*** PROVIDED ENTRIES Section Begins ***

[Reductive pentose phosphate cycle (Calvin cycle) (module M00165, partly present)]
Step 1: CO2 + D-Ribulose 1,5-bisphosphate <=> 3-Phospho-D-glycerate. Reaction R00024. No gene of this genome is placed on this step.
Step 2: 3-Phospho-D-glycerate <=> 3-Phospho-D-glyceroyl phosphate. Reaction R01512 (pgk), as in step 7 of module M00001.
Step 3: 3-Phospho-D-glyceroyl phosphate <=> D-Glyceraldehyde 3-phosphate. Reaction R01061 (gap), as in step 6 of module M00001.
Step 4: D-Glyceraldehyde 3-phosphate <=> Glycerone phosphate. Reaction R01015 (tpiA), as in step 5 of module M00001.
Step 5: D-Glyceraldehyde 3-phosphate + Glycerone phosphate <=> D-Fructose 1,6-bisphosphate. Reaction R01068 (fbaA), as in step 4 of module M00001.
Step 6: D-Fructose 1,6-bisphosphate <=> D-Fructose 6-phosphate. D-Fructose 1,6-bisphosphate + H2O <=> D-Fructose 6-phosphate + Orthophosphate (R00762, EC 3.1.3.11). Catalysed by fructose-1,6-bisphosphatase II: glpX (S100390_v1c09180).
Step 7: D-Fructose 6-phosphate + D-Glyceraldehyde 3-phosphate <=> D-Erythrose 4-phosphate + D-Xylulose 5-phosphate (R01067, EC 2.2.1.1). Catalysed by transketolase: tkt (S100390_v1c04460), tkt (S100390_v1c05710).
Step 8: D-Erythrose 4-phosphate + Glycerone phosphate <=> Sedoheptulose 1,7-bisphosphate. Sedoheptulose 1,7-bisphosphate <=> Glycerone phosphate + D-Erythrose 4-phosphate (R01829, EC 4.1.2.13). Catalysed by fructose-bisphosphate aldolase, class II: fbaA.
Step 9: From the product of step 7: D-Erythrose 4-phosphate + D-Fructose 6-phosphate <=> Sedoheptulose 7-phosphate + D-Glyceraldehyde 3-phosphate. Reaction R08575. No gene of this genome is placed on this step.
Step 10: From the product of step 8: Sedoheptulose 1,7-bisphosphate <=> Sedoheptulose 7-phosphate. Reaction R01845. No gene of this genome is placed on this step.
Step 11: Sedoheptulose 7-phosphate + D-Glyceraldehyde 3-phosphate <=> D-Ribose 5-phosphate + D-Xylulose 5-phosphate (R01641, EC 2.2.1.1). Catalysed by transketolase: tkt.
Step 12: D-Ribose 5-phosphate <=> D-Ribulose 5-phosphate (R01056, EC 5.3.1.6). Catalysed by ribose 5-phosphate isomerase B: rpiB (S100390_v1c01120).
Step 13: From the product of step 11: D-Xylulose 5-phosphate <=> D-Ribulose 5-phosphate. D-Ribulose 5-phosphate <=> D-Xylulose 5-phosphate (R01529, EC 5.1.3.1). Catalysed by ribulose-phosphate 3-epimerase: rpe (S100390_v1c04930), rpe (S100390_v1c08540).
Step 14: D-Ribulose 5-phosphate <=> D-Ribulose 1,5-bisphosphate. Reaction R01523. No gene of this genome is placed on this step.

[C5 isoprenoid biosynthesis, non-mevalonate pathway (module M00096, partly present)]
Step 1: D-Glyceraldehyde 3-phosphate + Pyruvate <=> 1-Deoxy-D-xylulose 5-phosphate. Pyruvate + D-Glyceraldehyde 3-phosphate <=> 1-Deoxy-D-xylulose 5-phosphate + CO2 (R05636, EC 2.2.1.7). Catalysed by 1-deoxy-D-xylulose-5-phosphate synthase: dxs (S100390_v1c05750).
Step 2: 1-Deoxy-D-xylulose 5-phosphate <=> 2-C-Methyl-D-erythritol 4-phosphate. 2-C-Methyl-D-erythritol 4-phosphate + NADP+ <=> 1-Deoxy-D-xylulose 5-phosphate + NADPH + H+ (R05688, EC 1.1.1.267). Catalysed by 1-deoxy-D-xylulose-5-phosphate reductoisomerase: dxr (S100390_v1c03370).
Step 3: 2-C-Methyl-D-erythritol 4-phosphate <=> 4-(Cytidine 5'-diphospho)-2-C-methyl-D-erythritol. 2-C-Methyl-D-erythritol 4-phosphate + CTP <=> 4-(Cytidine 5'-diphospho)-2-C-methyl-D-erythritol + Diphosphate (R05633, EC 2.7.7.60). Catalysed by 2-C-methyl-D-erythritol 4-phosphate cytidylyltransferase: ispD (S100390_v1c00210).
Step 4: 4-(Cytidine 5'-diphospho)-2-C-methyl-D-erythritol <=> 2-Phospho-4-(cytidine 5'-diphospho)-2-C-methyl-D-erythritol. 4-(Cytidine 5'-diphospho)-2-C-methyl-D-erythritol + ATP <=> 2-Phospho-4-(cytidine 5'-diphospho)-2-C-methyl-D-erythritol + ADP (R05634, EC 2.7.1.148). Catalysed by 4-diphosphocytidyl-2-C-methyl-D-erythritol kinase: S100390_v1c10300.
Step 5: 2-Phospho-4-(cytidine 5'-diphospho)-2-C-methyl-D-erythritol <=> 2-C-Methyl-D-erythritol 2,4-cyclodiphosphate. 2-Phospho-4-(cytidine 5'-diphospho)-2-C-methyl-D-erythritol <=> 2-C-Methyl-D-erythritol 2,4-cyclodiphosphate + CMP (R05637, EC 4.6.1.12). Catalysed by 2-C-methyl-D-erythritol 2,4-cyclodiphosphate synthase: ispF (S100390_v1c01650).
Step 6: 2-C-Methyl-D-erythritol 2,4-cyclodiphosphate <=> 1-Hydroxy-2-methyl-2-butenyl 4-diphosphate. 2-C-Methyl-D-erythritol 2,4-cyclodiphosphate + 2 Reduced ferredoxin <=> 1-Hydroxy-2-methyl-2-butenyl 4-diphosphate + H2O + 2 Oxidized ferredoxin (R08689, EC 1.17.7.1). Catalysed by (E)-4-hydroxy-3-methylbut-2-enyl-diphosphate synthase: ispG (S100390_v1c04800). Alternatively: 1-Hydroxy-2-methyl-2-butenyl 4-diphosphate + H2O + Oxidized flavodoxin <=> 2-C-Methyl-D-erythritol 2,4-cyclodiphosphate + Reduced flavodoxin (R10859, EC 1.17.7.3). Catalysed by (E)-4-hydroxy-3-methylbut-2-enyl-diphosphate synthase: ispG.
Step 7: 1-Hydroxy-2-methyl-2-butenyl 4-diphosphate <=> Isopentenyl diphosphate. 1-Hydroxy-2-methyl-2-butenyl 4-diphosphate + 2 Reduced ferredoxin + 2 H+ <=> Isopentenyl diphosphate + 2 Oxidized ferredoxin + H2O (R05884, EC 1.17.7.4). Catalysed by 4-hydroxy-3-methylbut-2-en-1-yl diphosphate reductase: ispH (S100390_v1c03480).
Step 8: Isopentenyl diphosphate <=> Dimethylallyl diphosphate. Reaction R01123. No gene of this genome is placed on this step.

*** PROVIDED ENTRIES Section Ends ***

→ THE TASK
Please write out every record shown above exactly as it reads.

→ ANSWER BOX
[Reductive pentose phosphate cycle (Calvin cycle) (module M00165, partly present)]
Step 1: CO2 + D-Ribulose 1,5-bisphosphate <=> 3-Phospho-D-glycerate. Reaction R00024. No gene of this genome is placed on this step.
Step 2: 3-Phospho-D-glycerate <=> 3-Phospho-D-glyceroyl phosphate. Reaction R01512 (pgk), as in step 7 of module M00001.
Step 3: 3-Phospho-D-glyceroyl phosphate <=> D-Glyceraldehyde 3-phosphate. Reaction R01061 (gap), as in step 6 of module M00001.
Step 4: D-Glyceraldehyde 3-phosphate <=> Glycerone phosphate. Reaction R01015 (tpiA), as in step 5 of module M00001.
Step 5: D-Glyceraldehyde 3-phosphate + Glycerone phosphate <=> D-Fructose 1,6-bisphosphate. Reaction R01068 (fbaA), as in step 4 of module M00001.
Step 6: D-Fructose 1,6-bisphosphate <=> D-Fructose 6-phosphate. D-Fructose 1,6-bisphosphate + H2O <=> D-Fructose 6-phosphate + Orthophosphate (R00762, EC 3.1.3.11). Catalysed by fructose-1,6-bisphosphatase II: glpX (S100390_v1c09180).
Step 7: D-Fructose 6-phosphate + D-Glyceraldehyde 3-phosphate <=> D-Erythrose 4-phosphate + D-Xylulose 5-phosphate (R01067, EC 2.2.1.1). Catalysed by transketolase: tkt (S100390_v1c04460), tkt (S100390_v1c05710).
Step 8: D-Erythrose 4-phosphate + Glycerone phosphate <=> Sedoheptulose 1,7-bisphosphate. Sedoheptulose 1,7-bisphosphate <=> Glycerone phosphate + D-Erythrose 4-phosphate (R01829, EC 4.1.2.13). Catalysed by fructose-bisphosphate aldolase, class II: fbaA.
Step 9: From the product of step 7: D-Erythrose 4-phosphate + D-Fructose 6-phosphate <=> Sedoheptulose 7-phosphate + D-Glyceraldehyde 3-phosphate. Reaction R08575. No gene of this genome is placed on this step.
Step 10: From the product of step 8: Sedoheptulose 1,7-bisphosphate <=> Sedoheptulose 7-phosphate. Reaction R01845. No gene of this genome is placed on this step.
Step 11: Sedoheptulose 7-phosphate + D-Glyceraldehyde 3-phosphate <=> D-Ribose 5-phosphate + D-Xylulose 5-phosphate (R01641, EC 2.2.1.1). Catalysed by transketolase: tkt.
Step 12: D-Ribose 5-phosphate <=> D-Ribulose 5-phosphate (R01056, EC 5.3.1.6). Catalysed by ribose 5-phosphate isomerase B: rpiB (S100390_v1c01120).
Step 13: From the product of step 11: D-Xylulose 5-phosphate <=> D-Ribulose 5-phosphate. D-Ribulose 5-phosphate <=> D-Xylulose 5-phosphate (R01529, EC 5.1.3.1). Catalysed by ribulose-phosphate 3-epimerase: rpe (S100390_v1c04930), rpe (S100390_v1c08540).
Step 14: D-Ribulose 5-phosphate <=> D-Ribulose 1,5-bisphosphate. Reaction R01523. No gene of this genome is placed on this step.

[C5 isoprenoid biosynthesis, non-mevalonate pathway (module M00096, partly present)]
Step 1: D-Glyceraldehyde 3-phosphate + Pyruvate <=> 1-Deoxy-D-xylulose 5-phosphate. Pyruvate + D-Glyceraldehyde 3-phosphate <=> 1-Deoxy-D-xylulose 5-phosphate + CO2 (R05636, EC 2.2.1.7). Catalysed by 1-deoxy-D-xylulose-5-phosphate synthase: dxs (S100390_v1c05750).
Step 2: 1-Deoxy-D-xylulose 5-phosphate <=> 2-C-Methyl-D-erythritol 4-phosphate. 2-C-Methyl-D-erythritol 4-phosphate + NADP+ <=> 1-Deoxy-D-xylulose 5-phosphate + NADPH + H+ (R05688, EC 1.1.1.267). Catalysed by 1-deoxy-D-xylulose-5-phosphate reductoisomerase: dxr (S100390_v1c03370).
Step 3: 2-C-Methyl-D-erythritol 4-phosphate <=> 4-(Cytidine 5'-diphospho)-2-C-methyl-D-erythritol. 2-C-Methyl-D-erythritol 4-phosphate + CTP <=> 4-(Cytidine 5'-diphospho)-2-C-methyl-D-erythritol + Diphosphate (R05633, EC 2.7.7.60). Catalysed by 2-C-methyl-D-erythritol 4-phosphate cytidylyltransferase: ispD (S100390_v1c00210).
Step 4: 4-(Cytidine 5'-diphospho)-2-C-methyl-D-erythritol <=> 2-Phospho-4-(cytidine 5'-diphospho)-2-C-methyl-D-erythritol. 4-(Cytidine 5'-diphospho)-2-C-methyl-D-erythritol + ATP <=> 2-Phospho-4-(cytidine 5'-diphospho)-2-C-methyl-D-erythritol + ADP (R05634, EC 2.7.1.148). Catalysed by 4-diphosphocytidyl-2-C-methyl-D-erythritol kinase: S100390_v1c10300.
Step 5: 2-Phospho-4-(cytidine 5'-diphospho)-2-C-methyl-D-erythritol <=> 2-C-Methyl-D-erythritol 2,4-cyclodiphosphate. 2-Phospho-4-(cytidine 5'-diphospho)-2-C-methyl-D-erythritol <=> 2-C-Methyl-D-erythritol 2,4-cyclodiphosphate + CMP (R05637, EC 4.6.1.12). Catalysed by 2-C-methyl-D-erythritol 2,4-cyclodiphosphate synthase: ispF (S100390_v1c01650).
Step 6: 2-C-Methyl-D-erythritol 2,4-cyclodiphosphate <=> 1-Hydroxy-2-methyl-2-butenyl 4-diphosphate. 2-C-Methyl-D-erythritol 2,4-cyclodiphosphate + 2 Reduced ferredoxin <=> 1-Hydroxy-2-methyl-2-butenyl 4-diphosphate + H2O + 2 Oxidized ferredoxin (R08689, EC 1.17.7.1). Catalysed by (E)-4-hydroxy-3-methylbut-2-enyl-diphosphate synthase: ispG (S100390_v1c04800). Alternatively: 1-Hydroxy-2-methyl-2-butenyl 4-diphosphate + H2O + Oxidized flavodoxin <=> 2-C-Methyl-D-erythritol 2,4-cyclodiphosphate + Reduced flavodoxin (R10859, EC 1.17.7.3). Catalysed by (E)-4-hydroxy-3-methylbut-2-enyl-diphosphate synthase: ispG.
Step 7: 1-Hydroxy-2-methyl-2-butenyl 4-diphosphate <=> Isopentenyl diphosphate. 1-Hydroxy-2-methyl-2-butenyl 4-diphosphate + 2 Reduced ferredoxin + 2 H+ <=> Isopentenyl diphosphate + 2 Oxidized ferredoxin + H2O (R05884, EC 1.17.7.4). Catalysed by 4-hydroxy-3-methylbut-2-en-1-yl diphosphate reductase: ispH (S100390_v1c03480).
Step 8: Isopentenyl diphosphate <=> Dimethylallyl diphosphate. Reaction R01123. No gene of this genome is placed on this step.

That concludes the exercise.